One of the more controversial proposals by the committee is a new right for the accepting stockholders to revoke their acceptances for a period limited to three trading days after a competing offer is made and disclosed, provided this occurs during the offer period for the original (first) offer. It remains to be seen if this proposal will be upheld by the ministry that is currently reviewing the committee’s proposal.

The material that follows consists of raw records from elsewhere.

- Plant Extracts inhibits the reaction [Acrolein promotes the reaction [Isoproterenol results in increased expression of DDIT3 mRNA]] (PMID 29414845)
- Plant Extracts inhibits the reaction [[Acrolein results in increased susceptibility to Isoproterenol] which results in increased expression of DDIT3 protein] (PMID 29414845)
- Plant Extracts inhibits the reaction [[Diethylnitrosamine co-treated with Carbon Tetrachloride] results in increased phosphorylation of EGFR protein] (PMID 29923357)
- Plant Extracts inhibits the reaction [Carbon Tetrachloride results in decreased expression of EPHX1 mRNA] (PMID 21994235)
- Plant Extracts inhibits the reaction [cobaltous chloride results in increased expression of EPO mRNA] (PMID 30551423)
- [Plant Extracts co-treated with Aluminum Chloride] results in increased expression of ESR2 mRNA (PMID 28552514)
- Plant Extracts inhibits the reaction [Fructose results in increased expression of FADD protein] (PMID 33475235)
- Plant Extracts inhibits the reaction [Cyclophosphamide results in increased expression of FAS mRNA] (PMID 25446862)
- Plant Extracts inhibits the reaction [Fructose results in increased expression of FAS protein] (PMID 33475235)
- Plant Extracts inhibits the reaction [Dietary Fats results in increased expression of FASN mRNA] (PMID 23365609, 30643537)
- Plant Extracts inhibits the reaction [Dietary Fats results in increased expression of FASN protein] (PMID 23026700)
- Plant Extracts inhibits the reaction [Lipopolysaccharides results in increased expression of FGF2 protein] (PMID 27098997)
- Plant Extracts inhibits the reaction [[Diethylnitrosamine co-treated with Carbon Tetrachloride] results in increased expression of FOS mRNA] (PMID 29923357)
- Plant Extracts inhibits the reaction [Chlorpyrifos results in decreased secretion of FSHB protein] (PMID 31823260)
- Plant Extracts inhibits the reaction [Fenitrothion promotes the reaction [Potassium Dichromate results in increased secretion of FSHB protein]] (PMID 30578656)
- Plant Extracts inhibits the reaction [Fenitrothion results in increased secretion of FSHB protein] (PMID 30578656)
- Plant Extracts inhibits the reaction [Potassium Dichromate promotes the reaction [Fenitrothion results in increased secretion of FSHB protein]] (PMID 30578656)
- Plant Extracts inhibits the reaction [Potassium Dichromate results in increased secretion of FSHB protein] (PMID 30578656)
- Plant Extracts inhibits the reaction [Streptozocin results in decreased activity of G6PC1 protein] (PMID 26616445)
- Plant Extracts inhibits the reaction [Streptozocin results in increased expression of G6PC1 mRNA] (PMID 27038876)
- Plant Extracts inhibits the reaction [Cadmium Chloride results in decreased activity of G6PD protein] (PMID 23961183)
- Plant Extracts inhibits the reaction [[Diethylnitrosamine co-treated with Phenobarbital] results in decreased activity of G6PD protein] (PMID 16188247)
- Plant Extracts inhibits the reaction [[Malathion co-treated with Carbaryl] results in increased activity of G6PD protein] (PMID 27214522)
- Plant Extracts inhibits the reaction [Streptozocin results in decreased expression of GCK mRNA] (PMID 27038876)
- 2-(4-morpholinyl)-8-phenyl-4H-1-benzopyran-4-one inhibits the reaction [Plant Extracts results in increased expression of GCLC mRNA] (PMID 20399244)
- Plant Extracts inhibits the reaction [Dimethylnitrosamine results in decreased expression of GCLC protein] (PMID 23485615)
- U 0126 inhibits the reaction [Plant Extracts results in increased expression of GCLC mRNA] (PMID 20399244)
- Plant Extracts inhibits the reaction [cobaltous chloride results in increased expression of GFAP protein] (PMID 30551423)
- Plant Extracts inhibits the reaction [Cadmium Chloride results in increased activity of GGT1 protein] (PMID 23961183)
- Plant Extracts inhibits the reaction [Diethylnitrosamine results in increased activity of GGT1 protein] (PMID 15563447)
- Plant Extracts inhibits the reaction [Hydrogen Peroxide results in decreased expression of GJA1 mRNA] (PMID 27154496)
- Plant Extracts inhibits the reaction [Hydrogen Peroxide results in increased phosphorylation of GJA1 protein] (PMID 27154496)
- Plant Extracts inhibits the reaction [Carbon Tetrachloride results in increased expression of GOT1 protein] (PMID 15095147)
- Plant Extracts inhibits the reaction [Diethylnitrosamine results in increased activity of GOT1 protein] (PMID 17034775)
- Plant Extracts inhibits the reaction [Sodium Nitrite results in increased activity of GOT1 protein] (PMID 25183945)
- Plant Extracts inhibits the reaction [tert-Butylhydroperoxide results in increased activity of GOT1 protein] (PMID 15212457)
- Plant Extracts inhibits the reaction [tert-Butylhydroperoxide results in increased expression of GOT1 protein] (PMID 15095147)
- Plant Extracts inhibits the reaction [Dietary Fats results in increased expression of GPAM mRNA] (PMID 23365609)
- Plant Extracts inhibits the reaction [6-hydroxy-5-((p- sulfophenyl)azo)-2-naphthalenesulfonic acid disodium salt results in increased activity of GPT protein] (PMID 25183945)
- Plant Extracts inhibits the reaction [Aluminum Chloride results in increased activity of GPT protein] (PMID 28552514)
- Plant Extracts inhibits the reaction [Arsenic results in increased activity of GPT protein] (PMID 30324125)
- Plant Extracts inhibits the reaction [Cadmium Chloride results in increased activity of GPT protein] (PMID 23961183, 25022247)
- Plant Extracts inhibits the reaction [Cadmium Chloride results in increased expression of GPT protein] (PMID 23717155)
- Plant Extracts inhibits the reaction [Carbofuran results in increased activity of GPT protein] (PMID 31334637, 31696704)
- Plant Extracts inhibits the reaction [Carbon Tetrachloride results in increased expression of GPT protein] (PMID 15095147)
- Plant Extracts inhibits the reaction [decamethrin results in increased expression of GPT protein] (PMID 28595958)
- Plant Extracts inhibits the reaction [[Dietary Fats co-treated with Streptozocin] results in increased activity of GPT protein] (PMID 29614383)
- Plant Extracts inhibits the reaction [[Diethylnitrosamine co-treated with Carbon Tetrachloride] results in increased activity of GPT protein] (PMID 29923357)
- Plant Extracts inhibits the reaction [[Diethylnitrosamine co-treated with Phenobarbital] results in increased activity of GPT protein] (PMID 28414157)
- Plant Extracts inhibits the reaction [Diethylnitrosamine results in increased activity of GPT protein] (PMID 17034775)
- Plant Extracts inhibits the reaction [fipronil results in increased activity of GPT protein] (PMID 32651782)
- Plant Extracts inhibits the reaction [Mercuric Chloride results in increased activity of GPT protein] (PMID 26215012)
- Plant Extracts inhibits the reaction [sodium arsenite results in increased expression of GPT protein] (PMID 29736388)
- Plant Extracts inhibits the reaction [Sodium Nitrite results in increased activity of GPT protein] (PMID 25183945)
- Plant Extracts inhibits the reaction [tert-Butylhydroperoxide results in increased activity of GPT protein] (PMID 15212457)
- Plant Extracts inhibits the reaction [tert-Butylhydroperoxide results in increased expression of GPT protein] (PMID 15095147)
- Plant Extracts inhibits the reaction [6-hydroxy-5-((p- sulfophenyl)azo)-2-naphthalenesulfonic acid disodium salt results in increased expression of GPX1 mRNA] (PMID 25183945)
- Plant Extracts inhibits the reaction [Acetic Acid results in decreased expression of GPX1 mRNA] (PMID 29518435)
- Plant Extracts inhibits the reaction [Chlorpyrifos results in decreased expression of GPX1 mRNA] (PMID 31823260)
- Plant Extracts inhibits the reaction [Rotenone results in increased activity of GPX1 protein] (PMID 17079513)
- Plant Extracts inhibits the reaction [Rotenone results in increased expression of GPX1 mRNA] (PMID 17070561, 17079513)
- Plant Extracts inhibits the reaction [Sodium Nitrite results in increased expression of GPX1 mRNA] (PMID 25183945)
- Plant Extracts inhibits the reaction [[Streptozocin co-treated with Coconut Oil co-treated with Cholesterol] results in decreased phosphorylation of GSK3B protein] (PMID 31877369)
- Plant Extracts inhibits the reaction [[Streptozocin co-treated with Dietary Fats] results in increased expression of GSK3B protein] (PMID 34922902)
- Plant Extracts inhibits the reaction [Streptozocin results in increased expression of GSK3B mRNA] (PMID 27038876)
- [Hexachlorocyclohexane co-treated with Dichlorvos co-treated with Plant Extracts] results in decreased activity of GSR protein (PMID 22224058)
- Plant Extracts inhibits the reaction [Acetic Acid results in decreased activity of GSR protein] (PMID 29518435)
- Plant Extracts inhibits the reaction [Acetic Acid results in decreased expression of GSR mRNA] (PMID 29518435)
- Plant Extracts inhibits the reaction [Aluminum Chloride results in decreased activity of GSR protein] (PMID 28552514)
- Plant Extracts inhibits the reaction [Aluminum results in decreased expression of GSR protein] (PMID 24486960)
- Plant Extracts inhibits the reaction [aroclor 1260 results in decreased expression of GSR protein] (PMID 27581792)
- Plant Extracts inhibits the reaction [Cadmium Chloride results in decreased activity of GSR protein] (PMID 23961183, 25265456)
- Plant Extracts inhibits the reaction [Chlorpyrifos results in decreased expression of GSR mRNA] (PMID 31823260)
- Plant Extracts inhibits the reaction [Chlorpyrifos results in decreased expression of GSR protein] (PMID 31823260)
- Plant Extracts inhibits the reaction [Creosote results in decreased activity of GSR protein] (PMID 25044495)
- Plant Extracts inhibits the reaction [Cyclophosphamide results in decreased activity of GSR protein] (PMID 25446862)
- Plant Extracts inhibits the reaction [Dichlorvos results in decreased activity of GSR protein] (PMID 22224058)
- Plant Extracts inhibits the reaction [[Diethylnitrosamine co-treated with Phenobarbital] results in decreased activity of GSR protein] (PMID 16188247)
- Plant Extracts inhibits the reaction [Doxorubicin results in decreased activity of GSR protein] (PMID 20146931)
- Plant Extracts inhibits the reaction [Ethanol results in decreased expression of GSR protein] (PMID 24296114)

It is currently unclear when the Parliament can be expected to adopt these amendments into Norwegian legislation. We do not expect the proposed changes to be implemented until 2023 at the earliest. However, earlier in 2020 the Ministry issued a bill and a draft resolution to Parliament in which the Ministry follows up on the committee’s proposal for a regulation setting out rules for calculating the offer price in cases where there is a need for an exception from the above main rule or where it is not possible or reasonable to use the main rule for calculating the offer price. At the same time, it resolved to repeal the ‘market-pricing’ alternative with a more balanced rule set out in a separate regulation. However, the repeal of the market-pricing alternative has not yet entered into force. Due to the COVID-19 pandemic, a temporary regulation for calculating the offer price was implemented with effect from 20 May 2020, now expiring on 1 January 2023.
In October 2021 the of Justice and Public Security and the Ministry of Défense published a joint consultative paper proposing certain amendments to the Norwegian National Security Act. The Ministry now proposes to broaden the scope of the ownership control provisions by, inter alia, introducing a notification obligation for acquisitions of qualified ownership interests in suppliers with facility security clearance, as well as proposing to lower the threshold for the notification obligation from 1/3 of the shares/interests or votes in an undertaking to 10%. In addition, the Ministry proposes an automatic implementation ban of acquisitions that is subject to notification. The proposed ban shall be in effect from the time the notification is sent until the relevant ministry informs the notifying party that the transaction has been approved or that the matter has been considered by the King in Council.